А мне тоже весело. Мне тоже хорошо. Мне так хорошо, что сидел бы и сидел у нашего костра хоть до ночи, и все слушал бы этот шутливый разговор, и все поглядывал бы исподтишка на Тоню.
Простофиля я, простофиля! Ну как это не догадался вчера опередить тетку Евстолию и не подсказал маме, чтобы она взяла Тоню к нам? Ведь мама бы согласилась. Ведь она тоже добрая. А прожить — прожили бы! Живем вчетвером, прожили бы и впятером… Правда, таких ладных сапог у нас для Тони нет, но я бы отдал свои, их и перешивать не надо, а вот шапку… Эх, какую бы шапку я подарил Тоне!
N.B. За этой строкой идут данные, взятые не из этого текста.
130. Acetyl CoA C acyltransferase  cis tetradec 2 enoyl CoA
   3 oxo 4Z hexadecenyl CoA + CoA → Acetyl-CoA + Cis tetradec 2 enoyl CoATetradecenoyl CoA n C141 2Z CoA  (cytosol)
   Genes: k141_119_34 or k141_88_90

131. Cis trans enoyl CoA isomerase  cis tetradec 2 enoyl CoA
   Cis tetradec 2 enoyl CoATetradecenoyl CoA n C141 2Z CoA ⇌ Trans-Tetradec-2-enoyl-CoA  (cytosol)

132. 3 hydroxyacyl CoA dehydrogenase  3 oxo  9Z 12Z  octadec dienyl CoA
   S 3 hydroxy 9Z 12Z octadecedienyl CoA + NAD+ → 3 oxo 9Z 12Z octadec dienyl CoA + H+ + NADH  (cytosol)
   Genes: k141_88_91

133. Acetyl CoA C acyltransferase  cis cis hexadec 7 10 dienoyl CoA
   3 oxo 9Z 12Z octadec dienyl CoA + CoA → Acetyl-CoA + Cis cis hexadec 7 10 dienoyl CoA  (cytosol)
   Genes: k141_119_34 or k141_88_90

134. 3 hydroxyacyl CoA dehydrogenase  3 oxo  7Z 10Z  hexadec dienyl CoA
   3-hydroxy-(7Z,10Z)-hexadecadienoyl-CoA + NAD+ → 3-oxo-(7Z,10Z)-hexadecadienoyl-CoA + H+ + NADH  (cytosol)
   Genes: k141_88_91

135. Acetyl CoA C acyltransferase  cis cis tetradec 5 8 dienoyl CoA
   3-oxo-(7Z,10Z)-hexadecadienoyl-CoA + CoA → Acetyl-CoA + Cis cis tetradec 5 8 dienoyl CoA  (cytosol)
   Genes: k141_119_34 or k141_88_90

136. 3 hydroxyacyl CoA dehydrogenase  3 oxo  5Z 8Z  tetradec dienyl CoA
   S 3 hydroxy 5Z 8Z tetradecedienyl CoA + NAD+ → 3 oxo 5Z 8Z tetradec dienyl CoA + H+ + NADH  (cytosol)
   Genes: k141_88_91

137. Acetyl CoA C acyltransferase  cis cis dodedec 3 6 dienoyl CoA
   3 oxo 5Z 8Z tetradec dienyl CoA + CoA → Acetyl-CoA + Cis cis dodedec 3 6 dienoyl CoA  (cytosol)
   Genes: k141_119_34 or k141_88_90

138. Cis trans isomerization  cis trans isomerization  3Z 6Z dodec dienoyl CoA
   Cis cis dodedec 3 6 dienoyl CoA → Trans cis dodedec 2 6 dienoyl CoA  (cytosol)
   Genes: k141_88_91

139. 3 hydroxyacyl CoA dehydrogenase  3 oxo  6Z  dodedecenyl CoA
   S 3 hydroxy 6Z dodedecenyl CoA + NAD+ → 3 oxo 6Z dodedecenyl CoA + H+ + NADH  (cytosol)
   Genes: k141_88_91

140. Acetyl CoA C acyltransferase  4 cis decenoyl CoA
   3 oxo 6Z dodedecenyl CoA + CoA → Acetyl-CoA + 4 cis decenoyl CoA  (cytosol)
   Genes: k141_119_34 or k141_88_90

141. 3 hydroxyacyl CoA dehydrogenase  3 oxo  4Z  decenyl CoA
   3 Hydroxy 4Z decenoyl CoA + NAD+ → 3 oxo 4Z decenoyl CoA + H+ + NADH  (cytosol)
   Genes: k141_88_91

Subsystem: Fatty Acid Metabolism
One subsystem of Lactobacillus acetotolerans strain UBA5347 (Tjmoutinho/Lactobacillus), a genome-scale metabolic model of Lactobacillus acetotolerans: 3 reactions and 2 genes.
The model file names no subsystems; reactions are grouped by the subsystem or pathway that their identifiers have in BiGG, VMH, KEGG or MetaCyc.

1. Glycolate:NADP+ oxidoreductase, EC 1.1.1.26, 1.1.1.79
   NADP + Glycolate ⇌ NADPH + Glyoxalate + H+  (cytosol)
   Genes: 1600_._20_._peg_._256 and 1600_._20_._peg_._256

2. Glycolate:NAD+ oxidoreductase, EC 1.1.1.26, 1.1.1.29, 1.1.99.14
   NAD + Glycolate ⇌ NADH + Glyoxalate + H+  (cytosol)
   Genes: (1600_._20_._peg_._256 and 1600_._20_._peg_._256) or 1600_._20_._peg_._256

3. hydroxypyruvate carboxy-lyase (glycolaldehyde-forming), EC 4.1.1.40
   H+ + Hydroxypyruvate ⇌ CO2 + Glycolaldehyde  (cytosol)
   Genes: 1600_._20_._peg_._911

Genes: 1600_._20_._peg_._256, 1600_._20_._peg_._911

Subsystem: Glyoxylate and dicarboxylate metabolism
Pimeloyl-ACP biosynthesis, BioC-BioH pathway, malonyl-ACP => pimeloyl-ACP (module M00572, partly present)
(1) Malonyl-[acyl-carrier protein] => Malonyl-[acp] methyl ester. Reaction R09543. No gene of this genome is placed on this step.
(2) Malonyl-[acp] methyl ester => 3-Ketoglutaryl-[acp] methyl ester. Malonyl-[acp] methyl ester + Malonyl-[acyl-carrier protein] <=> 3-Ketoglutaryl-[acp] methyl ester + CO2 + Acyl-carrier protein (R10115, EC 2.3.1.179). Catalysed by 3-oxoacyl-[acyl-carrier-protein] synthase II: fabF (RB602_07620).
(3) 3-Ketoglutaryl-[acp] methyl ester => 3-Hydroxyglutaryl-[acp] methyl ester. 3-Ketoglutaryl-[acp] methyl ester + NADPH + H+ <=> 3-Hydroxyglutaryl-[acp] methyl ester + NADP+ (R10116, EC 1.1.1.100). Catalysed by 3-oxoacyl-[acyl-carrier protein] reductase: RB602_07235.
(4) 3-Hydroxyglutaryl-[acp] methyl ester => Enoylglutaryl-[acp] methyl ester. 3-Hydroxyglutaryl-[acp] methyl ester <=> Enoylglutaryl-[acp] methyl ester + H2O (R10117, EC 4.2.1.59). Catalysed by 3-hydroxyacyl-[acyl-carrier-protein] dehydratase: fabZ (RB602_10765).
(5) Enoylglutaryl-[acp] methyl ester => Glutaryl-[acp] methyl ester. Enoylglutaryl-[acp] methyl ester + NADPH + H+ <=> Glutaryl-[acp] methyl ester + NADP+ (R10118, EC 1.3.1.10). Catalysed by enoyl-[acyl-carrier protein] reductase I: fabI (RB602_10545), fabI (RB602_14495).
(6) Glutaryl-[acp] methyl ester => 3-Ketopimeloyl-[acp] methyl ester. Glutaryl-[acp] methyl ester + Malonyl-[acyl-carrier protein] <=> 3-Ketopimeloyl-[acp] methyl ester + CO2 + Acyl-carrier protein (R10119, EC 2.3.1.179). Catalysed by 3-oxoacyl-[acyl-carrier-protein] synthase II: fabF.
(7) 3-Ketopimeloyl-[acp] methyl ester => 3-Hydroxypimeloyl-[acp] methyl ester. 3-Ketopimeloyl-[acp] methyl ester + NADPH + H+ <=> 3-Hydroxypimeloyl-[acp] methyl ester + NADP+ (R10120, EC 1.1.1.100). Catalysed by 3-oxoacyl-[acyl-carrier protein] reductase: RB602_07235.
(8) 3-Hydroxypimeloyl-[acp] methyl ester => Enoylpimeloyl-[acp] methyl ester. 3-Hydroxypimeloyl-[acp] methyl ester <=> Enoylpimeloyl-[acp] methyl ester + H2O (R10121, EC 4.2.1.59). Catalysed by 3-hydroxyacyl-[acyl-carrier-protein] dehydratase: fabZ.
(9) Enoylpimeloyl-[acp] methyl ester => Pimeloyl-[acyl-carrier protein] methyl ester. Enoylpimeloyl-[acp] methyl ester + NADPH + H+ <=> Pimeloyl-[acyl-carrier protein] methyl ester + NADP+ (R10122, EC 1.3.1.10). Catalysed by enoyl-[acyl-carrier protein] reductase I: fabI.
(10) Pimeloyl-[acyl-carrier protein] methyl ester => Pimeloyl-[acyl-carrier protein]. Reaction R09725. No gene of this genome is placed on this step.

Heme biosynthesis, plants and bacteria, glutamate => heme (module M00121, partly present)
(1) L-Glutamate => L-Glutamyl-tRNA(Glu). tRNA(Glu) + L-Glutamate + ATP <=> L-Glutamyl-tRNA(Glu) + Diphosphate + AMP (R05578, EC 6.1.1.17). Catalysed by glutamyl-tRNA synthetase: gltX (RB602_01450), gltX (RB602_08700).
(2) L-Glutamyl-tRNA(Glu) => (S)-4-Amino-5-oxopentanoate. Reaction R04109. No gene of this genome is placed on this step.
(3) (S)-4-Amino-5-oxopentanoate => 5-Aminolevulinate. Reaction R02272. No gene of this genome is placed on this step.
(4) 5-Aminolevulinate => Porphobilinogen. 2 5-Aminolevulinate <=> Porphobilinogen + 2 H2O (R00036, EC 4.2.1.24). Catalysed by porphobilinogen synthase: hemB (RB602_00605).
(5) Porphobilinogen => Hydroxymethylbilane. 4 Porphobilinogen + H2O <=> Hydroxymethylbilane + 4 Ammonia (R00084, EC 2.5.1.61). Catalysed by hydroxymethylbilane synthase: hemC (RB602_01015).
(6) Hydroxymethylbilane => Uroporphyrinogen III. Reaction R03165. No gene of this genome is placed on this step.
(7) Uroporphyrinogen III => Coproporphyrinogen III. Uroporphyrinogen III <=> Coproporphyrinogen III + 4 CO2 (R03197, EC 4.1.1.37). Catalysed by uroporphyrinogen decarboxylase: hemE (RB602_01700).
(8) Coproporphyrinogen III => Protoporphyrinogen IX. Coproporphyrinogen III + Oxygen <=> Protoporphyrinogen IX + 2 CO2 + 2 H2O (R03220, EC 1.3.3.3). Catalysed by coproporphyrinogen III oxidase: hemF (RB602_15055). Alternatively: Coproporphyrinogen III + 2 S-Adenosyl-L-methionine <=> Protoporphyrinogen IX + 2 CO2 + 2 L-Methionine + 2 5'-Deoxyadenosine (R06895, EC 1.3.98.3). Catalysed by oxygen-independent coproporphyrinogen III oxidase: hemN (RB602_01030).
(9) Protoporphyrinogen IX => Protoporphyrin. Reaction R03222 or R09489 or R12605. No gene of this genome is placed on this step.
(10) Protoporphyrin => Heme. Protoporphyrin + Fe2+ <=> Heme + 2 H+ (R00310, EC 4.98.1.1). Catalysed by protoporphyrin/coproporphyrin ferrochelatase: hemH (RB602_03570).

Molybdenum cofactor biosynthesis, GTP => molybdenum cofactor (module M00880, partly present)
(1) GTP => (8S)-3',8-Cyclo-7,8-dihydroguanosine 5'-triphosphate. GTP + S-Adenosyl-L-methionine + Reduced acceptor <=> (8S)-3',8-Cyclo-7,8-dihydroguanosine 5'-triphosphate + 5'-Deoxyadenosine + L-Methionine + Acceptor (R09394, EC 4.1.99.22). Catalysed by GTP 3',8-cyclase: moaA (RB602_14110).
(2) (8S)-3',8-Cyclo-7,8-dihydroguanosine 5'-triphosphate => Precursor Z. (8S)-3',8-Cyclo-7,8-dihydroguanosine 5'-triphosphate + H2O <=> Precursor Z + Diphosphate (R11372, EC 4.6.1.17). Catalysed by cyclic pyranopterin monophosphate synthase: moaC (RB602_14095).
(3) Precursor Z => Molybdopterin. Precursor Z + 2 Thiocarboxy-[sulfur-carrier protein] <=> Molybdopterin + 2 Sulfur-carrier protein (R09395, EC 2.8.1.12). Catalysed by molybdopterin synthase catalytic subunit: RB602_14100.
(4) Molybdopterin => Adenylated molybdopterin. ATP + Molybdopterin <=> Diphosphate + Adenylated molybdopterin (R09726, EC 2.7.7.75). Catalysed by molybdopterin adenylyltransferase: moaB (RB602_08805).
(5) Adenylated molybdopterin => Molybdoenzyme molybdenum cofactor. Reaction R09735. No gene of this genome is placed on this step.

Pyrimidine ribonucleotide biosynthesis, UMP => UDP/UTP,CDP/CTP (module M00052, partly present)
(1) UMP <=> UDP. ATP + UMP <=> ADP + UDP (R00158, EC 2.7.4.22). Catalysed by uridylate kinase: pyrH (RB602_10805).
(2) UDP <=> UTP. ATP + UDP <=> ADP + UTP (R00156, EC 2.7.4.6). Catalysed by nucleoside-diphosphate kinase: ndk.
(3) UTP => CTP. Reaction R00571 or R00573. No gene of this genome is placed on this step.
(4) CTP <=> CDP. ATP + CDP <=> ADP + CTP (R00570, EC 2.7.4.6). Catalysed by nucleoside-diphosphate kinase: ndk.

Я сразу припомнил белоснежных горностаев, на миг увидел Тоню в горностаевой шапке, даже в горностаевом воротнике, и сердце у меня совсем зашлось.
«Это ничего, — подумал я, — что шапка и воротник бегают пока что по лесу. Придет зима, я надену лыжи и горностаев добуду». Но тут вспомнилось, что горностаев-то отец хотел добыть для мамы, и я призадумался. А потом сказал себе: «Не беда! Мама сердиться не станет. Немного погодя я и для нее настреляй хоть целый ворох!»
Глава 7
ПЕРВЫЙ СНЕГ
Наконец-то Валерьян Петрович объявил о начале занятий.
А накануне утром я проснулся, открыл глаза, я вдруг наша всегда темноватая спальня показалась мне просторней и выше. Ее словно кто за ночь вымыл и выбелил, как перед большим праздником.